Chromatin organisation > chromatin structure > DNA bridging
Ananas comosus, MapMan bin assignment (PLAZA 5.0)

Identifier: 12.1.2
Parent terms: is a Chromatin organisation > chromatin structure
Child terms with annotated genes: Chromatin organisation > chromatin structure > DNA bridging > linker histone (H1) (4)

Chromatin organisation > chromatin structure > DNA bridging > linker histone (H1) (4):
- Aco030196
- Aco031613
- LOC109714018 (histone H1-like)
- Aco000204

## Aim of the exercise
Write out the data once more, word for word.

## Solution below
Chromatin organisation > chromatin structure > DNA bridging
Ananas comosus, MapMan bin assignment (PLAZA 5.0)

Identifier: 12.1.2
Parent terms: is a Chromatin organisation > chromatin structure
Child terms with annotated genes: Chromatin organisation > chromatin structure > DNA bridging > linker histone (H1) (4)

Chromatin organisation > chromatin structure > DNA bridging > linker histone (H1) (4):
- Aco030196
- Aco031613
- LOC109714018 (histone H1-like)
- Aco000204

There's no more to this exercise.